EMBL GEMs Leptotrichia wadei DSM 19758: Lysine biosynthesis
Organism: Leptotrichia wadei DSM 19758
3 reactions and 2 genes.
The model file names no subsystems; reactions are grouped by the subsystem or pathway that their identifiers have in BiGG, VMH, KEGG or MetaCyc.

1. L-2,3,4,5-tetrahydrodipicolinate N2-acetyltransferase, EC 2.3.1.89
   Acetyl-CoA + H2O + 2,3,4,5-Tetrahydrodipicolinate -> CoA + N-Acetyl-L-2-amino-6-oxopimelate  (cytosol)
   Genes: dapD

2. E N-acetyl-L,L-diaminopimelate aminotransferase, EC 2.6.1.-
   L-Glutamate + N-Acetyl-L-2-amino-6-oxopimelate <-> 2-Oxoglutarate + N6-Acetyl-LL-2,6-diaminoheptanedioate  (cytosol)
   Genes: FVE73_RS03080

3. N-acetyl-L,L-diaminopimelate deacetylase, EC 3.5.1.47
   H2O + N6-Acetyl-LL-2,6-diaminoheptanedioate <-> LL-2,6-Diaminoheptanedioate + Acetate  (cytosol)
....................
**BRIEF**
Give every record again, exactly as it appears.

**RESULT BELOW**
EMBL GEMs Leptotrichia wadei DSM 19758: Lysine biosynthesis
Organism: Leptotrichia wadei DSM 19758
3 reactions and 2 genes.
The model file names no subsystems; reactions are grouped by the subsystem or pathway that their identifiers have in BiGG, VMH, KEGG or MetaCyc.

1. L-2,3,4,5-tetrahydrodipicolinate N2-acetyltransferase, EC 2.3.1.89
   Acetyl-CoA + H2O + 2,3,4,5-Tetrahydrodipicolinate -> CoA + N-Acetyl-L-2-amino-6-oxopimelate  (cytosol)
   Genes: dapD

2. E N-acetyl-L,L-diaminopimelate aminotransferase, EC 2.6.1.-
   L-Glutamate + N-Acetyl-L-2-amino-6-oxopimelate <-> 2-Oxoglutarate + N6-Acetyl-LL-2,6-diaminoheptanedioate  (cytosol)
   Genes: FVE73_RS03080

3. N-acetyl-L,L-diaminopimelate deacetylase, EC 3.5.1.47
   H2O + N6-Acetyl-LL-2,6-diaminoheptanedioate <-> LL-2,6-Diaminoheptanedioate + Acetate  (cytosol)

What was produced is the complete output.